Published by Steve Coleman on April 11, 2012

Canadian liquid natural gas production fell 5.9 per cent between in January from the same period a year earlier amid new predictions the industry could face the same sort of US backlash that deep-sixed Keystone XL.

US legislators looking at two bills that could directly affect Canadian natural gas exports and seven export applications with the US Department of Energy have the potential to derail natural gas exports to buyers south of the border.

Two bills introduced in the last year would prevent US exploration companies from exporting liquid natural gas produced in the US. The surplus would cut demand for Canadian-produced gas.

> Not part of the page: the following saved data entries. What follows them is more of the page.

# ETV4

Organism: Homo sapiens
Source: CM4AI KOLF21J CRISPRi Gene Perturbation Atlas, Harmonizome

Up-regulated genes (248):
AANAT, ABCC11, ABCC3, ACP7, ADAM12, ADAM20, ADGRG1, ADH1A, ADH1B, AGAP2, ANKRD20A1, ANOS1, AQP8, ARHGAP20, ART4, ASCL3, B4GALNT1, BBOF1, BEST1, BOLL, BSX, BTLA, BTNL9, C19orf67, C1GALT1C1L,
C1orf87, C22orf31, C2orf80, C6orf58, CA2, CA9, CASP3, CCDC198, CCDC38, CCDC88C, CCNI2, CD1C, CD27, CD38, CD9, CELA1, CFAP300, CFAP65, CFAP97D1, CHRDL2, CLCNKB, CNTNAP4, COL19A1, COMMD5, CPED1,
CPHXL, CPSF4L, CRB1, CSAG2, CSGALNACT2, CTXN2, CXCR2, DAND5, DDIT4L, DDX4, DEFB134, DHRS7, DKC1, DTX3L, DUSP9, ELF4, EVPLL, FAM163B, FAM43B, FANCI, FLII, FNDC1, FOXA2, FSHR, G6PC2,
GARIN5B, GDF9, GLRX, GNAT2, GOLGA8M, GP5, GPR63, GPR83, GPR84, GRIN2C, GRK4, GSC, GSTT2B, GUCY2F, H2AC1, H2BC6, HERPUD2, HES3, HSPA1L, IDS, IHO1, IL10RA, IL19, IL2RB, IL33,
IL40, INSRR, IRAK3, ISM2, KASH5, KCNF1, KCNH3, KCNIP3, KCNJ1, KCNK15, KCNK7, KCNMB1, KIF13A, KIF19, KIF25, KIF4B, KIF5B, KLHL41, KRTAP9-3, KY, LCT, LEUTX, LHFPL1, LOC122539214, LOC124900192,
LRCH4, LRRC10B, LRRC38, LRRN2, LTAP1, LURAP1L, MANSC4, MATCAP2, MB, MET, MGAT5, MMP3, MRPS17, MSLN, MUSK, MYL10, MYO16, MYO1A, NEU4, NIM1K, NKX6-3, NLRP9, NMUR1, NOTCH2NLB, NOX1,
NR4A3, NYNRIN, OBSCN, OIT3, OR10AG1, OR2A1, OR56B4, OR8D4, PCED1B, PDCD1LG2, PFDN5, PITX2, PKN1, PKP1, PLAC8, PLG, PLSCR2, POF1B, POTEI, PPBP, PRDM16, PROX2, PRSS37, PRSS50, QNG1,
RAB32, RAB3GAP2, RAB7B, RABIF, RBM20, RIPK4, ROPN1B, RORC, RSPH10B, RSPH6A, S100G, SCN1B, SCNN1A, SCRN2, SCRT2, SDC2, SDR16C5, SERPINB3, SFTPD, SGPP2, SHC4, SHISA3, SIGLEC5, SLAMF6, SLC11A1,
SLC17A1, SLC1A5, SLC22A6, SLC6A13, SLC7A9, SLC9A3, SLITRK1, SNX25, SPDYC, SPMAP1, SRSF11, SSTR5, ST6GALNAC1, STARD6, STEAP1, STK17B, SUN3, TAGLN, TBC1D20, TBX1, TCEA3, TEX46, THTPA, TIMM29, TM4SF4,
TMA16, TMEM236, TMIGD3, TMPRSS11D, TNFRSF9, TPPP, TPTE, TREH, TRHR, TRIM72, TRPV6, TTC21B, TTC36, TUBGCP2, TWIST2, UPP2, UTS2B, VN1R1, WBP1, WDR5, WFDC12, WFDC9, ZFAND3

Legislators on Capitol Hill lack a certain "political comfort" with energy exports, Steve Crookshank, a senior economist at the American Petroleum Institute said in an interview with Alberta Oil magazine.

Statistics Canada says marketable natural gas production fell 5.9 per cent in January to 13.4 billion cubic metres. While domestic sales increased three per cent, export levels dropped 18.6 per cent.

At the same time, domestic crude oil production increased 8.4 per cent to 15.9 million cubic metres. Crude oil exports were up 16.5 per cent.

From December to January, domestic production of crude oil and equivalent hydrocarbons fell one per cent, while marketable production of natural gas fell 2.7 per cent.